In any case the point is that what is allowed in natural language is just impossible in any extension of ZF, and the key obstruction is not about sets containing themselves but about the existence of the universal set.
Universal acceptor
Another viewpoint with a computer science flavour is that any collection corresponds to a decider that either accepts or rejects any input. Then the universal set is simply the decider that accepts everything. In the world of programs in a Turing-complete programming language where every string is interpreted as a program, such a universal acceptor $U$ trivially exists, and (when run) accepts every string including itself. Like in NFU, where the power-set of the universe is strictly smaller, here too we have the curious property that there is no bijection between the collection of programs $U$ and the collection of deciders (which corresponds to subsets of $U$), which is proven via a simple diagonalization argument in exactly the same way... (The only difference is that this world does not support classical logic, though it can still function as a intuitionistic logic system via the Brouwer-Heyting-Kolmogorov interpretation.)
Empty tuple
Another way one can naturally get the concept of a collection containing itself, that has nothing to do with a universal set, is an interesting way of defining (finite) tuples. In normal set theories the intended structure has a single sort, namely the sort of sets. We could instead have two sorts, one for sets, and the other for tuples, and use axioms to define the tuple construction, concatenation, projection and length. Furthermore, we can stipulate that if $S,T$ are sets then the tuple $\langle S , T \rangle$ is in fact the set of all tuples with first item in $S$ and second item in $T$. Similarly for tuples of other lengths.

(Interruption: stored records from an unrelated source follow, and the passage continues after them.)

- Scaper: ISO from ClinVar PMID:25741868
- Wnt4: ISO from CTD PMID:17505543
- H3f3a: ISO from ClinVar PMID:25741868
- Camk2d: ISO from ClinVar PMID:25741868
- Tshr: IMP PMID:29507327
- Cln8: ISO from ClinVar PMID:28492532
- Satb2: ISO from ClinVar PMID:25356970
- Fgfr3: ISO from ClinVar PMID:10053006; ISO PMID:25456072
- Cdh23: ISO from ClinVar PMID:18429043
- Sacs (sacsin molecular chaperone): ISO from ClinVar PMID:18465152
- Neu1: ISO from ClinVar PMID:10767332
- Ift172: ISO from ClinVar PMID:25741868
- Rag1: ISO from ClinVar PMID:11133745
- Lmbrd2: ISO from ClinVar PMID:25741868
- Ltbp2 (latent transforming growth factor beta binding protein 2): ISO from ClinVar PMID:25741868
- Alms1: ISO from ClinVar PMID:25741868
- Pcdh19: ISO from ClinVar PMID:25741868
- Pde3a: ISO from ClinVar PMID:25961942
- Lrrc8a: ISO from ClinVar PMID:25741868
- Mtor: ISO from ClinVar PMID:23636326
- Bptf: ISO from ClinVar PMID:25741868
- Arfgef1: ISO from ClinVar PMID:25741868
- Tmem208: ISO from ClinVar PMID:25741868
- Egf: ISO from ClinVar PMID:17576681
- Igf1r: ISO from ClinVar PMID:22309212
- Mto1 (mitochondrial tRNA translation optimization 1): ISO from ClinVar PMID:22608499
- Usp9x: ISO from ClinVar PMID:24607389
- Pdcd10: ISO from ClinVar PMID:15543491
- Kcnh1: ISO from ClinVar PMID:28492532
- Cic: ISO from ClinVar PMID:25741868
- Tmem184b: ISO from ClinVar PMID:25741868
- Rras2: ISO from ClinVar PMID:17656362
- Hars1 (histidyl-tRNA synthetase 1): ISO from ClinVar PMID:17576681
- Arid1a: ISO from ClinVar PMID:25741868
- Kdm6a: ISO from ClinVar PMID:23076834
- Alpl (alkaline phosphatase, biomineralization associated): ISO from ClinVar PMID:25741868
- Tg<rdw>: IAGP PMID:10760744 | treatment, IAGP PMID:16365524
- Dnmt3b: ISO from ClinVar PMID:10588719
- Pigo: ISO from ClinVar PMID:25741868
- Cav1: ISO from ClinVar PMID:25741868
- Abcb7: ISO from ClinVar PMID:26242992
- Macf1: ISO from ClinVar PMID:25741868
- Ep300: ISO from ClinVar PMID:25741868
- Ghsr: ISO from ClinVar PMID:14715843; ISO PMID:21084395; ISO PMID:7968381
- Pogz: ISO from ClinVar PMID:25533962
- Igfbp3 (insulin-like growth factor binding protein 3): ISO PMID:17396438
- Mpdu1: ISO from ClinVar PMID:25741868
- Tubb2b: ISO from ClinVar PMID:25741868
- Mapk1: ISO from ClinVar PMID:25741868
- Sncb: ISO from ClinVar PMID:15365127
- Tubb3 (tubulin, beta 3 class III): ISO from ClinVar PMID:18414213
- Rnaseh2b: ISO from ClinVar PMID:16845400
- Megf8: ISO from ClinVar PMID:25741868
- Tubb4a: ISO from ClinVar PMID:24526230
- Myo18b: ISO from ClinVar PMID:28492532
- Kif5b: ISO from ClinVar PMID:25741868
- Apc: ISO from ClinVar PMID:1316610
- Pfas: ISO from ClinVar PMID:25741868
- Sall1: ISO from ClinVar PMID:28492532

And generalizing to arbitrary length, we would stipulate that if a tuple $T$ has length $k$ and the $i$-th item of $T$, denoted by $T[i]$, is a set, then $T$ itself is the set of all tuples $t$ of length $k$ such that $t[i]$ is in $T[i]$. The inevitable conclusion is that the empty tuple $\langle \rangle$, which is the unique tuple of length $0$, contains itself as its unique member! As a result we also get that $\langle \langle \rangle \rangle$ has the same property.
Note that this would be incompatible with the axiom of foundation in ZF, but it is a very natural viewpoint and certainly compatible with any structure where every object has a finite description, since tuples can be added by using a suitable encoding.